◆ What the task asks: The whole of the data is to be duplicated precisely.

☆ ☆ ☆ ☆

Paper: PMC12756548
Source: Rummagene, which extracts columns of genes from supplementary tables. Genes are given as human symbols even where the study used another organism, and not in the table's order.

Column: mmc3.xlsx-Sheet1-Unnamed_1
Genes (32): ANGPT1, APCS, APP, ARF4, B2M, BIN2, C4BPA, C5, CHRDL2, CKMT1A, COL27A1, CRP, CTSB, DHX33, DMBT1, F2, FCN2, FERMT3, HAL, HPR, MAN1A1, MRPL19, NEDD1, PEBP4, PRR4, RAB7A, RUVBL2, SERPINB3, SETX, SLC24A4, SYNE2, ZFYVE27

Column: mmc3.xlsx-Sheet1-Unnamed_5
Genes (125): ACTG2, AFM, AHCY, AHSG, ALB, ALOX12B, ANXA2, APOF, C1QA, C1QC, C4BPB, C8A, C9orf78, CADPS2, CALML5, CAT, CENPE, CFAP251, CHMP4B, CHRDL2, COG4, COLEC10, CORO1A, CPB2, CRIP1, CST4, CSTA, DCD, DDX5, DNAH12, DNAH5, DNAH9, DNTTIP2, DSG1, EDC4, EIF5A, FAM47E-STBD1, FGL2, FLG, GM2A, GNPTG, H2AZ2, H3-3A, HABP2, HGFAC, HNRNPA1, HSD17B4, HSPD1, IGFALS, IGFBP2, IGLL5, ITGBL1, ITIH1, IVL, JUP, KANSL3, KRT1, KRT27, KRT71, LALBA, LMAN2, LORICRIN, LRRC4, LRRC75A, LRTM3, MFN2, MGAT1, MKRN3, MRPL19, MUCL1, NAV1, NDUFAF5, NRAP, OAF, OLFML2B, OPN5, PAM, PCLO, PKM, PLAT, PLEC, PLG, PLTP, POLR1B, PON1, PPP2R2A, PRB1, PRB4, PRDX1, PRX, PSAPL1, QSOX1, RAB10, RAB1B, RETN, RPL27A, RPL29, RPL37A, RPS3, RPS9, RUNDC3A, S100A6, S100A7, SERPINA3, SERPINF1, SETX, SKIL, SPRR2D, SRSF2, TCP11, THAP4, TOP3B, TOR1A, TPM3, TUBB, UQCRC2, VAT1, VEPH1, WDR75, ZFR, ZNF266, ZNF441, ZNF518A, ZNF718, ZSWIM5

Column: mmc3.xlsx-Sheet1-Unnamed_9
Genes (37): AFM, ANGPT1, APCS, APOB, APP, ARF4, BIN2, C4BPA, C5, C9, CD36, CDC42, CDSN, CFH, CFHR1, COL27A1, CRP, CTSB, DHX33, DNAH5, DSC2, F11, F2, FCN2, GSN, NEDD1, PEBP4, PIGR, PROC, PRR4, RBBP7, SERPINB3, SETX, SLC24A4, SPRR1B, SYNE2, ZFYVE27

Column: mmc3.xlsx-Sheet1-Unnamed_13
Genes (88): AFM, AHCY, ALB, ALOX12B, ANXA2, APOH, BPIFB1, C1QA, C1QC, C4B, C4BPB, C9orf78, CADPS2, CALML5, CAPNS1, CAT, CCDC144A, CENPE, CFAP251, CHMP4B, CORO1A, CPB2, CST4, CSTA, DCD, DNAH12, DNAH5, DNAH9, DNTTIP2, DSG1, EDC4, EIF5A, F11, FGB, FGL2, FLG, HABP2, HNRNPA1, HSD17B4, HSPD1, IGLL5, ITIH4, KANSL3, KRT71, LALBA, LMAN2, LRRC4, LRTM3, MST1, MUCL1, NAV1, NRAP, OLFML2B, OPN5, PAM, PCLO, PKP1, PLAT, PLEC, PLG, PLTP, POLR1B, PON1, PPP2R2A, PRB1, PRB4, PRDX1, PSAPL1, RAB1B, RPL27A, RPL29, RUNDC3A, S100A7, SACS, SCPEP1, SERPINF1, SERPING1, SKIL, SRSF2, TCP11, TOP3B, TUBB, VAT1, WDR75, YWHAZ, ZFR, ZNF441, ZSWIM5

Column: mmc4.xlsx-Sheet1-Unnamed_1
Genes (8): AOC1, APOL1, EPHA10, IDE, MASP2, MBL2, PLPBP, TF

Column: mmc4.xlsx-Sheet1-Unnamed_7
Genes (11): AOC1, APOL1, C8A, CPN1, DNAH11, EPHA10, FAM47E-STBD1, IDE, MASP2, MBL2, MRPL19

☆ ☆ ☆ ☆

◆ Final answer:
Paper: PMC12756548
Source: Rummagene, which extracts columns of genes from supplementary tables. Genes are given as human symbols even where the study used another organism, and not in the table's order.

Column: mmc3.xlsx-Sheet1-Unnamed_1
Genes (32): ANGPT1, APCS, APP, ARF4, B2M, BIN2, C4BPA, C5, CHRDL2, CKMT1A, COL27A1, CRP, CTSB, DHX33, DMBT1, F2, FCN2, FERMT3, HAL, HPR, MAN1A1, MRPL19, NEDD1, PEBP4, PRR4, RAB7A, RUVBL2, SERPINB3, SETX, SLC24A4, SYNE2, ZFYVE27

Column: mmc3.xlsx-Sheet1-Unnamed_5
Genes (125): ACTG2, AFM, AHCY, AHSG, ALB, ALOX12B, ANXA2, APOF, C1QA, C1QC, C4BPB, C8A, C9orf78, CADPS2, CALML5, CAT, CENPE, CFAP251, CHMP4B, CHRDL2, COG4, COLEC10, CORO1A, CPB2, CRIP1, CST4, CSTA, DCD, DDX5, DNAH12, DNAH5, DNAH9, DNTTIP2, DSG1, EDC4, EIF5A, FAM47E-STBD1, FGL2, FLG, GM2A, GNPTG, H2AZ2, H3-3A, HABP2, HGFAC, HNRNPA1, HSD17B4, HSPD1, IGFALS, IGFBP2, IGLL5, ITGBL1, ITIH1, IVL, JUP, KANSL3, KRT1, KRT27, KRT71, LALBA, LMAN2, LORICRIN, LRRC4, LRRC75A, LRTM3, MFN2, MGAT1, MKRN3, MRPL19, MUCL1, NAV1, NDUFAF5, NRAP, OAF, OLFML2B, OPN5, PAM, PCLO, PKM, PLAT, PLEC, PLG, PLTP, POLR1B, PON1, PPP2R2A, PRB1, PRB4, PRDX1, PRX, PSAPL1, QSOX1, RAB10, RAB1B, RETN, RPL27A, RPL29, RPL37A, RPS3, RPS9, RUNDC3A, S100A6, S100A7, SERPINA3, SERPINF1, SETX, SKIL, SPRR2D, SRSF2, TCP11, THAP4, TOP3B, TOR1A, TPM3, TUBB, UQCRC2, VAT1, VEPH1, WDR75, ZFR, ZNF266, ZNF441, ZNF518A, ZNF718, ZSWIM5

Column: mmc3.xlsx-Sheet1-Unnamed_9
Genes (37): AFM, ANGPT1, APCS, APOB, APP, ARF4, BIN2, C4BPA, C5, C9, CD36, CDC42, CDSN, CFH, CFHR1, COL27A1, CRP, CTSB, DHX33, DNAH5, DSC2, F11, F2, FCN2, GSN, NEDD1, PEBP4, PIGR, PROC, PRR4, RBBP7, SERPINB3, SETX, SLC24A4, SPRR1B, SYNE2, ZFYVE27

Column: mmc3.xlsx-Sheet1-Unnamed_13
Genes (88): AFM, AHCY, ALB, ALOX12B, ANXA2, APOH, BPIFB1, C1QA, C1QC, C4B, C4BPB, C9orf78, CADPS2, CALML5, CAPNS1, CAT, CCDC144A, CENPE, CFAP251, CHMP4B, CORO1A, CPB2, CST4, CSTA, DCD, DNAH12, DNAH5, DNAH9, DNTTIP2, DSG1, EDC4, EIF5A, F11, FGB, FGL2, FLG, HABP2, HNRNPA1, HSD17B4, HSPD1, IGLL5, ITIH4, KANSL3, KRT71, LALBA, LMAN2, LRRC4, LRTM3, MST1, MUCL1, NAV1, NRAP, OLFML2B, OPN5, PAM, PCLO, PKP1, PLAT, PLEC, PLG, PLTP, POLR1B, PON1, PPP2R2A, PRB1, PRB4, PRDX1, PSAPL1, RAB1B, RPL27A, RPL29, RUNDC3A, S100A7, SACS, SCPEP1, SERPINF1, SERPING1, SKIL, SRSF2, TCP11, TOP3B, TUBB, VAT1, WDR75, YWHAZ, ZFR, ZNF441, ZSWIM5

Column: mmc4.xlsx-Sheet1-Unnamed_1
Genes (8): AOC1, APOL1, EPHA10, IDE, MASP2, MBL2, PLPBP, TF

Column: mmc4.xlsx-Sheet1-Unnamed_7
Genes (11): AOC1, APOL1, C8A, CPN1, DNAH11, EPHA10, FAM47E-STBD1, IDE, MASP2, MBL2, MRPL19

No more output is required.